Factor in those poor guys south of the border -Mexicans and Puerto Ricans, et al. and you got smaller guys still. See?
I'll consider myself the referee here between both you guys. "Ok no naughties with the heads, when I say break take a step back, when one of you gets knocked down go to the furthest neutral corner, and protect yourself at all times".
If you follow along with this line of reasoning, Sweet Pea, you'll see that I don't even need to "back up the statement" (that HWs have historically been the weakest division)... because you will.
Your statement backs up that the average man was generally suited better for the lower weights around 50-60 years ago. You could say that about football as well, that doesn't mean the best football players are average size. Either way, I see where your argument lies, and it is a good point, I won't be foolish. My take is not that the Heavyweights were the most skilled(I pointed this out in my first response to you) but that historically, they are the greatest weight division in terms of how many great fighters they gave us, period. Also, I'll offer a counter-argument to your point. While most people are in general suited to the lower weights(or at least were in that time period), that doesn't change the fact that my argument was this: There is no other SINGLE division with as many greats as the Heavyweights. I didn't say, the Heavyweights hold more greats than any other division combined. I say this because the Heavyweights are the only openweight division, whilst other weight classes usually have a range between 4 and 7 pounds difference. Therefore, there would be more greats in an openweight division than a division spanning 5 pounds. Again, skill-wise, I agree that LW's are better, and some other classes, but aside from maybe the LW's, I don't think any other SINGLE division is as stacked as the Heavyweights, because of the points above.
You're both off your rockers. If there's three men in a room, one 6'9", one 6'6", and one 6'3", the average is unquestionably at 6'6". Revelation; this does not mean there's three 6'6" men in the room. Do not be fooled! It is in fact, as was implied in Stonehands choice of words, their average height. This is how averages tend to work. To use this as proof that boxers around that height were better by virtue of a bigger sample-pool is not even circumstantial, but non-sensical. I award you both no points, and may God have mercy on your soul.

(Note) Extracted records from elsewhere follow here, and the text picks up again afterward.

Renal coloboma syndrome
Homo sapiens, Orphanet rare diseases and associated genes

A genetic condition characterized by optic nerve dysplasia and renal hypodysplasia.

Identifier: ORPHA:1475
Parent terms: is a Rare disorder with optic disc malformation; is a Syndromic renal or urinary tract malformation

Associated genes (1):
- PAX2 (paired box 2): disease-causing germline mutation(s), PMID:22213154 PMID:20301624
Organism: Aspergillus nidulans FGSC A4
Source: Gene Ontology annotations
Aspect: biological process
Evidence codes: IBA biological aspect of ancestor; IEA electronic annotation

Genes annotated directly (2):
- get1: involved in, IBA; IEA
- get3: involved in, IBA; IEA

Genes annotated directly: involved in, IBA (5):
- ANIA_01526 (ER membrane complex subunit EMC3)
- ANIA_04728 (uncharacterized protein)
- ANIA_05625 (uncharacterized protein)
- ANIA_00405 (EMC6 family protein)
- ANIA_05951 (chaperone EMC4)

GO term: tail-anchored membrane protein insertion into ER membrane
A process of protein insertion into the endoplasmic reticulum (ER) membrane in which a tail-anchored (TA) transmembrane protein is incorporated into an endoplasmic reticulum (ER) membrane. TA transmembrane protein, also named type II transmembrane proteins, contain a single C- terminal transmembrane region.
Identifier: GO:0071816
Synonyms: protein insertion of tail-anchored membrane proteins into ER membrane; tail-anchored membrane protein insertion into endoplasmic reticulum membrane; type II transmembrane protein insertion into ER membrane
Parent terms: is a protein insertion into ER membrane
GO term: CDP-diacylglycerol-serine O-phosphatidyltransferase activity
Species: Mus musculus
Database: Gene Ontology annotations
Description: Catalysis of the reaction: CDP-diacylglycerol + L-serine = CMP + O-sn-phosphatidyl-L-serine.
Identifier: GO:0003882
Parent terms: is a CDP-alcohol phosphatidyltransferase activity
Aspect: molecular function
Evidence codes: IMP mutant phenotype

Genes annotated directly (1):
- Ptdss2 (phosphatidylserine synthase 2): enables, IMP (occurs in fibroblast) PMID:12361952
hsa-miR-361-5p
Homo sapiens, DIANA-TarBase v9

Targets supported by CLASH, HITS-CLIP (1):
RAVER1

Targets supported by Chimeric fragments (3):
- HOXA3 (homeobox A3)
- SNX10 (sorting nexin 10)
- TUBG1 (tubulin gamma 1)

Targets supported by Chimeric fragments, HITS-CLIP (3):
- COQ10B (coenzyme Q10B)
- FAM171B (family with sequence similarity 171 member B)
- PHF3 (PHD finger protein 3)

Targets supported by Chimeric fragments, HITS-CLIP, PAR-CLIP (4):
EIF4G2, KLHL15, RAC1, STAU1

Targets supported by Chimeric fragments, HITS-CLIP, PAR-CLIP, qCLASH (3):
- CPOX (coproporphyrinogen oxidase)
- PROSER3 (proline and serine rich 3)
- RPS6 (ribosomal protein S6)

Targets supported by Chimeric fragments, PAR-CLIP (1):
STX6

Targets supported by HITS-CLIP (2067):
RPS6KA3, VMP1, MTX3, SLITRK2, SLC39A14, NDRG3, TBC1D22B, ELP1, ARMCX5-GPRASP2, UBAC2, CPLANE1, PNN, SLC6A17, BANF1, POLR2E, TUBB3, MBOAT1, ABRACL, KDM3A, MSH3, LRRC51, BAZ2A, ZFHX4, FAT4, PRRC2A,
STMN1, ARHGAP1, CREB1, MYO1B, TNPO2, PKM, AKT1, DDAH1, CTDP1, FIG4, ZNF292, GLUD1, MAGI2, UBAP2, GABRB2, UBA6, CLTCL1, NBDY, CDC42BPB, EEFSEC, TGM2, VPS13A, ENSG00000268173, PGM2, NAGLU,
ING4, PCBP2, ATRNL1, TOM1L2, TIA1, PRSS1, PRXL2A, ENSG00000285238, UAP1, PARG, UBXN1, FAM8A1, RET, TRMT1L, SAP130, MFN1, STAT3, ADAMTS10, SLC2A13, SZT2, ETS1, HACD2, WAC, ZBTB14, CSMD1,
DUSP7, ELMOD2, GFI1, WDR33, FER, EIF6, COG6, UNC5D, PHIP, ADCY9, TMEM38A, TTN, NDST3, MTFP1, UPRT, EGLN1, ABCF2-H2BK1, ENPP2, FADS2, RFC4, BTBD3, SLC9A2, ABHD2, RTN1, DHX35,
SYDE1, CCNY, PICALM, SLC16A9, HIC2, UBXN2B, RNF216, PPAT, CCDC47, CREM, CBX3, STC1, RIPPLY2, CHURC1-FNTB, IL1RAP, ATOSB, ENSG00000285130, CNOT6, SOX4, RAB28, DEPDC1B, GPBP1, NUCKS1, IFT38, TSLIG3B,
BOC, GPC4, ENSG00000291303, ARRDC4, ACTR3, PBX3, FMC1-LUC7L2, EIF2AK4, EFNA4-EFNA3, PKN2, NDUFS1, SLC44A5, LARGE1, PJA2, TMEM243, KIF3A, RAB10, VPS41, MAP2K5, TFCP2L1, UBA1, NLN, GPR180, MADD, ENSG00000283761,
OSBPL6, CENPP, APTX, FNTB, ENSG00000282034, SEMA3C, NRXN1, ANKHD1-EIF4EBP3, PCSK1, LDLRAP1, AASS, ARL5B, ITPK1, TMEM127, SRPRA, PSMC1, HSPB1, STT3B, ENSG00000287856, AP5M1, BLMH, NOCT, EIF2S1, GMPS, TMUB2,
RMP64, PPP2R3A, LYSET, SLC19A1, NOP2, CDS1, AP2B1, PODXL2, PARD3, DHTKD1, FGF7, MYCN, OLFM3, APP, ERGIC1, WDR3, PIAS2, RND2, KCNA1, KIF5B, PTPN13, GRHPR, HNRNPH2, ENSG00000283228, SEPTIN7,
FLG, ZMAT5, IRF2BPL, GRM1, GYG1, CCN4, RAD51D, KIF11, BBS2, NUP205, ARMC2, ENSG00000289720, NCALD, BIVM-ERCC5, BCL9L, SLC30A7, PDS5B, SRD5A1, SUGT1, NUP214, GALNT1, CNOT7, SESN3, ANAPC7, CEP290,
GALNT17, APOB, CELSR2, AMD1, KIF23, INA, SRSF4, MAP4K4, RAB3GAP2, ANKRD17, FOCAD, GPR158, EXTL3, SDC2, CD276, P4HTM, RNF10, KCNK10, WDR48, SFRP1, PRSS8, PDGFC, DNAJB1, DNM3, CAP2,
EFTUD2, ABCA5, NCEH1, GABPB1, CACNB1, CMTM7, FAR1, MYNN, RHOD, HIPK2, USP7, ANKRD52, MBNL3, ATP2B4, INPP4B, EFHC2, ATF6B, ADCYAP1, ENSG00000260342, ABCB1, ESRP1, STUM, PLXDC2, RASSF4, PLPBP,
C2orf68, BDNF, USP42, POGK, CFLAR, MAPT, HIKESHI, TRHDE, DRP2, DEXI, SPTBN1, SGTB, ID3, HADHB, HERC3, LRRC7, IL13RA1, KBTBD8, FERMT2, TTC9C, ZNF703, ERLIN2, KRAS, MAPK14, CEP192,
TRUB2, UBE2G1, SOS1, SLC44A1, GNAI1, CCSER2, ADCY2, DLG1, SEPTIN2, CCNJ, KDSR, DIP2C, DAG1, PPP1R8, GNAS, U2AF2, CEP57L1, NUDT21, ING2, BCL2L2, ITGA5, CAPRIN2, RAB3C, CLSTN2, MIA3,
PCDH9, ZDHHC13, GTF2E1, CNOT6L, POLA1, AKIRIN2, NCOA3, CIT, CAPZB, SEC63, TUG1, GNL3L, PATJ, ETV5, KBTBD2, WDR20, TCP1, ILDR2, ANKRD44, CABCOCO1, BRPF3, MTSS1, ENSG00000266302, EDNRB, CPD,
NUP153, HERC1, DYM, PLCE1, DOP1A, CYB5R4, USP30, WDR44, GABRB3, OSBPL11, HOOK1, PPIG, KHDRBS3, PGM2L1, ZNF207, TSPYL4, ENSG00000264058, CPS1, ITM2A, PLS1, CDC42BPA, PKP4, DNAJC13, LONP2, KATNAL1,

OK, a simple "wrong" woulda done just fine, but uh.... Anyways, exact averages also almost always end up being where the larger amount fall into. Such as, if the average of 500 people is 5'6, you will find more people that are 5'6 than any other height on most occasions, that is just fact. That is the way averages work. Either way, I don't know why it applies to me, I simply acknowledged it, and continued with my point.
As it pertains to this discussion, I would actually argue the opposite -- that by virtue of heavyweight being an open weightclass it would benefit from a larger sample-pool than a specific weightclass, in this case lightweight, which is much narrower. And forgive me for blowing up, but I encounter so many terrible arguments in the general forum (which I prefer since my interest lies in discussing current boxing) that I sometimes flee here, to classic, where people are generally more intelligent and less confrontational. Didn't want my last haven to be sullied. >.> Anyway, you were trying to reason with Stonehands, who'll soon retort ith three parts bluster, one part knowledge and some scattered factual data. Don't let me keep you!
What height are you Sweet Pea?. I'm 6' 0". Hold on. If Duran stands at 5' 7" and Ali at 6' 3", then surely Ali must be a greater fighter and ranked higher P4P, nah? Bigger means better. Thats a general forum awnser.
Forget height. I'm talking about weight. If 1,000 men are boxers and of these 500 are MWs, 400 are LWs and 100 are HWs then it follows that you are going to have more good/talented MWs and less good/talented HWs. The plain and simple fact is this: most men are not 6'4 and 235 pounds. The field is smaller. Where there are less soldiers, there are less great soldiers. This is where Sweet Pea is wrong... his definition of "great" strikes me as tied into celebrity. The HWs were and will always be the glory division. Everyone wants to see big men go at it. "Where the HW division goes, there goes boxing" was an old adage. They get more press, but that doesn't mean that they are the best crop and I would argue that one of the reasons for that is that there are simply less HWs available to become great.
That's not true, for the reasons I mentioned, the Heavuweight division spans a lot further than any other single division, as the HW's weigh anything from 200 pounds on up. The Lightweights are a division that spans 5 pounds, therefore, despite the fact that people are(or were) generally smaller, the fact is that the HW division is simply much bigger in terms of the different sizes it is capable of holding, than any other division. A lot more variety, from a guy like Marciano to Valuev.
Most men don't specifially train down to the 130-135 pound range, either. That's a vry small net, and there are plenty of weightclasses in close proximity for the ones just an inch too big or small. Also, the argument doesn't change when you make the subject weight instead of height. Same difference. Lastly, it's a very questionable argument to begin with. The depth of a division comes by virtue of the fighters that populate it, not through pseudo-scientific ramblings that fail to prove or disprove anything at all.